The CoreLogic QV House Price Index is the most comprehensive long-term measure of house prices as it includes agent and non-agent sales. It also includes some recent sales before the unconditional date of sale.


The July report illustrates the national property market is holding firm, post-Covid, but Mr Goodall noted the national “sense of optimism’’ is “tempered with a note of caution as to what the near-term future holds’’.


“Given the authorities’ commitment to financial stability we maintain a position of no-to-low negative value growth moving through the end of 2020,’’ he said.


Nationally, the house price index rose by a marginal 0.2% from June, but that was a turnaround from May, when the price index dropped by 0.2%.


The lift of 0.4% since May 1 began as the nation emerged from level four lock down, during which time transactions were difficult to complete.


The Government and retail banks have offered significant support in the way of wage subsidies and mortgage deferral schemes, but these are due to end.


Mr Goodall noted there have been discussions about continuing the schemes, but that would seem more likely in the event of a local Covid-19 outbreak.


“Anecdotal evidence is suggesting the share of people unable to resume paying their mortgage repayments is relatively low, and the latest NZ Activity Index (NZAC) has shown economic activity in June essentially returned to the same levels as last year, a remarkable recovery from the level four lockdown in April”, Mr Goodall said.

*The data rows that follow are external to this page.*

Biosynthesis of Astaxanthin in Paracoccus sp. N81106

Organism: Paracoccus sp. N81106 (NCBI taxon 81397)
Biosynthetic class: terpene (precursor GGPP)
Locus: D58420.2. Evidence linking the locus to the compound: Heterologous expression [doi:10.1128/jb.177.22.6575-6584.1995]
Annotation: completeness complete, quality questionable.

Compounds
- Astaxanthin: C40H52O4, 596.3866 Da; SMILES CC1=C(/C=C/C(C)=C/C=C/C(C)=C/C=C/C=C(C)/C=C/C=C(C)/C=C/C2=C(C)C(=O)[C@@H](O)CC2(C)C)C(C)(C)C[C@H](O)C1=O; structure evidence: Mass spectrometry [doi:10.1128/jb.177.22.6575-6584.1995]; database ids chemspider:4444636

References: doi:10.1128/jb.177.22.6575-6584.1995
succinate dehydrogenase
Rhea reaction RHEA:75711

Enzyme classification: EC 1.3.5.1, succinate dehydrogenase
Equation: a rhodoquinone + succinate = a rhodoquinol + fumarate
Left side:
- a rhodoquinone: POLYMER:18569; formula C8H9NO3(C5H8)n, charge (0)(0)n; polymer of CHEBI:194432
- succinate [succinate(2−)]: CHEBI:30031; formula C4H4O4, charge -2; SMILES O=C([O-])CCC(=O)[O-]
Right side:
- a rhodoquinol: POLYMER:18570; formula C8H11NO3(C5H8)n, charge (0)(0)n; polymer of CHEBI:194433
- fumarate [fumarate(2−)]: CHEBI:29806; formula C4H2O4, charge -2; SMILES O=C([O-])/C=C/C(=O)[O-]
Status: approved, chemically balanced.
Gene Ontology function: GO:0008177 succinate dehydrogenase (quinone) activity
Cross-references: MetaCyc RXN-14963
Specific form of: a quinone + succinate = fumarate + a quinol (RHEA:40523)

Enzymes curated in Swiss-Prot (2 proteins, 1 organisms):
- Ascaris suum (Pig roundworm) (Ascaris lumbricoides): SDHB, Succinate dehydrogenase [ubiquinone] iron-sulfur subunit, mitochondrial (O44074; physiological direction right-to-left; experimental; PMID:10743611, PMID:12742584, PMID:17933581, PMID:2843227, PMID:7822332, PMID:8435436); SDHA1, Succinate dehydrogenase [rhodoquinone] flavoprotein subunit 1, mitochondrial (Q33862; physiological direction right-to-left; experimental; PMID:12742584, PMID:17933581, PMID:2843227, PMID:7822332, PMID:8435436)

Literature: PMID:11803022, PMID:2843227
Acyl-coenzyme A thioesterase 2, mitochondrial (gene ACOT2, UniProt P49753, HMDBP01047, locus 14q24.3); also called Acyl-CoA thioesterase 2, Acyl-coenzyme A thioester hydrolase 2a, CTE-Ia, Long-chain acyl-CoA thioesterase 2, ZAP128

Organism: Homo sapiens
Type: enzyme
EC: 3.1.2.2
Location: Mitochondrion
General function: Involved in thiolester hydrolase activity
Specific function: Acyl-CoA thioesterases are a group of enzymes that catalyze the hydrolysis of acyl-CoAs to the free fatty acid and coenzyme A (CoASH), providing the potential to regulate intracellular levels of acyl-CoAs, free fatty acids and CoASH. Displays high levels of activity on medium- and long chain acyl CoAs.
Domains: BAAT_C (PF08840), Bile_Hydr_Trans (PF04775)

Reactions
reaction R01274 (experimental data)
reaction R08174 (experimental data)
reaction R08175 (experimental data)
reaction R08176 (experimental data)
reaction R08177 (experimental data)
reaction R08178 (experimental data)
reaction R08179 (experimental data)
reaction R08180 (experimental data)
reaction R08181 (experimental data)
reaction R08182 (experimental data)
reaction R08183 (experimental data)
Propionyl-CoA+Water = Long-chain fatty acid + Coenzyme A (experimental data; R09450)

Associated metabolites
Oleic acid; Palmitic acid; Linoleic acid; Stearic acid; Arachidonic acid; Linoleoyl-CoA; Stearoyl-CoA; Oleoyl-CoA; Palmityl-CoA; alpha-Linolenic acid; Coenzyme A; Eicosapentaenoic acid; Water; Arachidic acid; Dihomo-gamma-linolenic acid; gamma-Linolenic acid; Eicosanoyl-CoA; Alpha-Linolenoyl-CoA; Gamma-linolenoyl-CoA; Arachidonyl-CoA; Heptadecanoyl CoA; Acetyl-CoA; Propionyl-CoA; Butyryl-CoA; Pentanoyl-CoA; Heptanoyl-CoA; Octanoyl-CoA; Nonanoyl-CoA; Decanoyl-CoA (n-C10:0CoA); Undecanoyl-CoA; Lauroyl-CoA; Tetracosanoyl-CoA; Crotonoyl-CoA; Glutaconyl-CoA; trans-2-Hexenoyl-CoA; (2E)-Octenoyl-CoA; (2E)-Decenoyl-CoA; (2E)-Tetradecenoyl-CoA; 3Z-dodecenoyl-CoA; (2E)-Dodecenoyl-CoA; Isobutyryl-CoA; 2-Methylhexanoyl-CoA; Isovaleryl-CoA; Pristanoyl-CoA; 2-Methylbutyryl-CoA; Acrylyl-CoA; (2E)-Hexadecenoyl-CoA; trans-Octadec-2-enoyl-CoA; Hexanoyl-CoA; 8Z,11Z,14Z-eicosatrienoyl-CoA; (5Z,8Z,11Z,14Z,17Z)-Icosapentaenoyl-CoA; Cervonyl coenzyme A; Docosahexaenoic acid

Pathways
Biosynthesis of unsaturated fatty acids (map01040); Fatty acid elongation (map00062)

Gene Ontology
Biological process: very long-chain fatty acid metabolic process; acyl-CoA metabolic process; long-chain fatty acid metabolic process
Cellular component: mitochondrion
Function: palmitoyl-coa hydrolase activity; acyl-coa thioesterase activity; coa hydrolase activity; thiolester hydrolase activity; hydrolase activity, acting on ester bonds; catalytic activity; hydrolase activity
Molecular function: acyl-CoA hydrolase activity; palmitoyl-CoA hydrolase activity; carboxylesterase activity
Process: primary metabolic process; metabolic process; cellular metabolic process; acyl-coa metabolic process; coenzyme metabolic process; cofactor metabolic process; lipid metabolic process

References
PMID 14702039, PMID 15489334, PMID 19608861, PMID 7596406, PMID 16940157, PMID 10944470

The Reserve Bank is keeping interest rates in low, which is helping people keep their mortgage repayments in check.


Mr Goodall said this Wednesday’s monetary policy statement was unlikely to spring any surprises.



“The main factor providing nervousness in the market, is the forecast unemployment rate. Many economists have scaled back their forecast peaks, however the rate is still likely to more than double, from 4% to almost 10%, which is a level not seen since the early 1990s. Small business health, and the transition away from wage subsidies, will be the key factors here,’’ he said.


A separate analysis of the Queenstown market (down 4.2% since 1 May) shows the upper tier (house prices above $1.6m) suffering a total of a 10.5% drop in value since 1 Feb 2019. In contrast, the decrease in the $780k-$930k bracket has ‘only’ been 4.3% since the same date.


Mr Goodall said these recent drops in value won’t be entirely attributable to the closing of New Zealand’s borders, but Queenstown was vulnerable to the loss of the international tourism dollar. 


“Of all tourism spend in each of these centre, 65% is international in Queenstown, while the respective figure is 55% in Auckland. 


“Domestic spend has and will be able to make up some of the loss, but this is unlikely to be sustainable long term, meaning plenty of focus will be on the future of border closures,” he said.


Other areas of vulnerability, due to a larger reliance on internal tourists, include the Mackenzie District (69%), Westland District (63%), Southland District (57%) and Kaikoura District (53%). 


Mr Goodall said Rotorua only has a 40% reliance on international tourism, compared to domestic (60%).